▶ **What the task requires**:
Look through the listing below and write out exactly the lines from the line with "Class: Metabolism > Amino acid metabolism" to the line with "4. S-Adenosylmethioninamine +", both included, and no others.

= = = =

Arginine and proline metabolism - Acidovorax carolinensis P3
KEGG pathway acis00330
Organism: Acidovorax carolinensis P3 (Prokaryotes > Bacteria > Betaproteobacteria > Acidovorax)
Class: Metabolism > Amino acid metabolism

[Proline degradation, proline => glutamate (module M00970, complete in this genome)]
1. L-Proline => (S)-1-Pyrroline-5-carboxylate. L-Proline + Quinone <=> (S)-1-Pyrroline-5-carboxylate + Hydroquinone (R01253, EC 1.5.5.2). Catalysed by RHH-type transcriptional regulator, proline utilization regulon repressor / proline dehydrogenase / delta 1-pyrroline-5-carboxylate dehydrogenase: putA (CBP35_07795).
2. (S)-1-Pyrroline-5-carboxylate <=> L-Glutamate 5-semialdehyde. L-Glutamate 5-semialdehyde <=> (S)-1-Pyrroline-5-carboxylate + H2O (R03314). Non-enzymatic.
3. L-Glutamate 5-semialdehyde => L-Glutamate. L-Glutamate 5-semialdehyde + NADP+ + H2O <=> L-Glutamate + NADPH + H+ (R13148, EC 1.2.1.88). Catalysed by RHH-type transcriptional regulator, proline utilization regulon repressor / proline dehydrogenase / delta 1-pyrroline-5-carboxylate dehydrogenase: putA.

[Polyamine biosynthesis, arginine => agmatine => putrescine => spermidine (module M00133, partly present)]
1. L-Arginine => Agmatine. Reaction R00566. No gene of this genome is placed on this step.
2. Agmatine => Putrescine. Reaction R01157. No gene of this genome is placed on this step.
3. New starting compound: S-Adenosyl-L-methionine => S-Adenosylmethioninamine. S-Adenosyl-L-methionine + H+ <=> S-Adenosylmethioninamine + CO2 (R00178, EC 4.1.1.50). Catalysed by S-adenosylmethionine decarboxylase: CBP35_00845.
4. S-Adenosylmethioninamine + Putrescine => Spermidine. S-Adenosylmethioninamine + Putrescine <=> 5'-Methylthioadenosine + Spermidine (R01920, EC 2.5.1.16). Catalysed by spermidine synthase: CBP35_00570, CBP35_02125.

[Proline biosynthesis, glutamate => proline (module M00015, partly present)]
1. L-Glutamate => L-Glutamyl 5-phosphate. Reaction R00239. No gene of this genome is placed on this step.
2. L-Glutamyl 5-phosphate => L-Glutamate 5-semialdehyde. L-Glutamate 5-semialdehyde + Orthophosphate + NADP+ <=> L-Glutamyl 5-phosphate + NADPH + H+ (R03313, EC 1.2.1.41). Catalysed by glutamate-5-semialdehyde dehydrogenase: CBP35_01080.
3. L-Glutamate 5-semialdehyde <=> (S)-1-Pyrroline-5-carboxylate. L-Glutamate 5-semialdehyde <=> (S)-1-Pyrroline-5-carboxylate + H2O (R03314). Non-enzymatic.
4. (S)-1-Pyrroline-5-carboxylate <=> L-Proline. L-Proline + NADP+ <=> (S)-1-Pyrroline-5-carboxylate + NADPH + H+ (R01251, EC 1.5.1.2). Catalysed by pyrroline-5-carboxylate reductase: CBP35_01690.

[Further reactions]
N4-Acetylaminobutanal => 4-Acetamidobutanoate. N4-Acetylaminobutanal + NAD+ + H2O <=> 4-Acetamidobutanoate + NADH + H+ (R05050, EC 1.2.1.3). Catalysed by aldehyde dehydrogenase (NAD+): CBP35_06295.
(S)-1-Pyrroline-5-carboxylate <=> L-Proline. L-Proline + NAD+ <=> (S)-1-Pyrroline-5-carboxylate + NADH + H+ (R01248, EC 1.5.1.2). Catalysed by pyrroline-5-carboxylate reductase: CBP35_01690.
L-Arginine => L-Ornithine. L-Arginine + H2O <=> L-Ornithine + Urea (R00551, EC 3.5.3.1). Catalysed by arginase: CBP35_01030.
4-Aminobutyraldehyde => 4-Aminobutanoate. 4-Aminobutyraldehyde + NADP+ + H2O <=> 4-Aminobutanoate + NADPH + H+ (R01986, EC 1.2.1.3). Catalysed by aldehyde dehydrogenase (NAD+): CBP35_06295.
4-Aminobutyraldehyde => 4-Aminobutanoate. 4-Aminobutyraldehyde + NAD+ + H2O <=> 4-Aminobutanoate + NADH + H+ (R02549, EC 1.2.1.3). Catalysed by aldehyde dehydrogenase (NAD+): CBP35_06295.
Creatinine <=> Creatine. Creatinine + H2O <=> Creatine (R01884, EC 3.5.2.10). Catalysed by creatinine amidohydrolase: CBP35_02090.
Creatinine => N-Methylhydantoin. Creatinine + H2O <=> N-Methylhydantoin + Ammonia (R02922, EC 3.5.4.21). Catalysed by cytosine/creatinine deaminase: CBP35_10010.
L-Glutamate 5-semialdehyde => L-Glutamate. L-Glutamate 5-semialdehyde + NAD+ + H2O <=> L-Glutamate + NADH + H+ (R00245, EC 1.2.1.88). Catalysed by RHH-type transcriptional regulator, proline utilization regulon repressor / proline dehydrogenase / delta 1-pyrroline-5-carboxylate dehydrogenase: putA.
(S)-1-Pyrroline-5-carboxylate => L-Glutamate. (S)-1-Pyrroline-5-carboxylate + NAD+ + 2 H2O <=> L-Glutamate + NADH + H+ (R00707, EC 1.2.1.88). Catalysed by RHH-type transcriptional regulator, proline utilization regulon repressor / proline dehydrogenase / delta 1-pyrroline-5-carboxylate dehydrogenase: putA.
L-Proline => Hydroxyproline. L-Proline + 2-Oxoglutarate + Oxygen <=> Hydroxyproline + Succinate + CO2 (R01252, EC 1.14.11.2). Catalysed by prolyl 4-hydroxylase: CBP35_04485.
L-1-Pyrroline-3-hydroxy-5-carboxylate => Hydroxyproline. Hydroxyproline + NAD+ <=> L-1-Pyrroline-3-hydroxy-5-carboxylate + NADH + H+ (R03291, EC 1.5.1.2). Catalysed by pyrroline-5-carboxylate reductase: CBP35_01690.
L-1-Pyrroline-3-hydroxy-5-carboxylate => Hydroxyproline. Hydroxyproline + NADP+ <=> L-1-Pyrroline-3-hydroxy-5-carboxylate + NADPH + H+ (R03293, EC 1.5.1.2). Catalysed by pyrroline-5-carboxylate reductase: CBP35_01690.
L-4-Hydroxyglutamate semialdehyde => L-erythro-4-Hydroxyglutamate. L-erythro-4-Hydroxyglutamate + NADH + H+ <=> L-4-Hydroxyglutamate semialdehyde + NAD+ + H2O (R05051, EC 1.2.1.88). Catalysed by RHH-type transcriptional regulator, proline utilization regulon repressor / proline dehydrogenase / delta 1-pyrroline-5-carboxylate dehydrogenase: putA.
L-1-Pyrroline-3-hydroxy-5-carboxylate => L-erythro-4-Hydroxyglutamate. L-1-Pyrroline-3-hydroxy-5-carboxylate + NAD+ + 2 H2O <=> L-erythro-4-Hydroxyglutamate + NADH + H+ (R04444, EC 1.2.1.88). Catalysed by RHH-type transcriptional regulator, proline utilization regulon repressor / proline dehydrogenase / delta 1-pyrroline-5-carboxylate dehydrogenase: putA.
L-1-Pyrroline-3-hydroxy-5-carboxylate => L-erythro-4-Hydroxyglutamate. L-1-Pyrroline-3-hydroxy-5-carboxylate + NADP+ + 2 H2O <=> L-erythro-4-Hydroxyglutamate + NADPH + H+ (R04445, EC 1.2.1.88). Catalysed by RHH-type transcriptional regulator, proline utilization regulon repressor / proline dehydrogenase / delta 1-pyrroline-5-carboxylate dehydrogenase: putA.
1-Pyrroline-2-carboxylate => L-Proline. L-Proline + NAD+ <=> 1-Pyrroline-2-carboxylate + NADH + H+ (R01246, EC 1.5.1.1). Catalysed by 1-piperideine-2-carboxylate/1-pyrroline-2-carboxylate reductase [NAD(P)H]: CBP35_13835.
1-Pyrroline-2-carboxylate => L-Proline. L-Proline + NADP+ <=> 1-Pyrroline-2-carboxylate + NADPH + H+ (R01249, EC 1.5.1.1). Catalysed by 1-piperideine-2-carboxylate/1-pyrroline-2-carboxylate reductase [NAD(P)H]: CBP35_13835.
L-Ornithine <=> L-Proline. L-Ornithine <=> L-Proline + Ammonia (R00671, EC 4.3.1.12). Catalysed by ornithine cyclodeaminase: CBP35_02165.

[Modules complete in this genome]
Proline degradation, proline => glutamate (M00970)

= = = =

▶ **Solution below**:
Class: Metabolism > Amino acid metabolism

[Proline degradation, proline => glutamate (module M00970, complete in this genome)]
1. L-Proline => (S)-1-Pyrroline-5-carboxylate. L-Proline + Quinone <=> (S)-1-Pyrroline-5-carboxylate + Hydroquinone (R01253, EC 1.5.5.2). Catalysed by RHH-type transcriptional regulator, proline utilization regulon repressor / proline dehydrogenase / delta 1-pyrroline-5-carboxylate dehydrogenase: putA (CBP35_07795).
2. (S)-1-Pyrroline-5-carboxylate <=> L-Glutamate 5-semialdehyde. L-Glutamate 5-semialdehyde <=> (S)-1-Pyrroline-5-carboxylate + H2O (R03314). Non-enzymatic.
3. L-Glutamate 5-semialdehyde => L-Glutamate. L-Glutamate 5-semialdehyde + NADP+ + H2O <=> L-Glutamate + NADPH + H+ (R13148, EC 1.2.1.88). Catalysed by RHH-type transcriptional regulator, proline utilization regulon repressor / proline dehydrogenase / delta 1-pyrroline-5-carboxylate dehydrogenase: putA.

[Polyamine biosynthesis, arginine => agmatine => putrescine => spermidine (module M00133, partly present)]
1. L-Arginine => Agmatine. Reaction R00566. No gene of this genome is placed on this step.
2. Agmatine => Putrescine. Reaction R01157. No gene of this genome is placed on this step.
3. New starting compound: S-Adenosyl-L-methionine => S-Adenosylmethioninamine. S-Adenosyl-L-methionine + H+ <=> S-Adenosylmethioninamine + CO2 (R00178, EC 4.1.1.50). Catalysed by S-adenosylmethionine decarboxylase: CBP35_00845.
4. S-Adenosylmethioninamine + Putrescine => Spermidine. S-Adenosylmethioninamine + Putrescine <=> 5'-Methylthioadenosine + Spermidine (R01920, EC 2.5.1.16). Catalysed by spermidine synthase: CBP35_00570, CBP35_02125.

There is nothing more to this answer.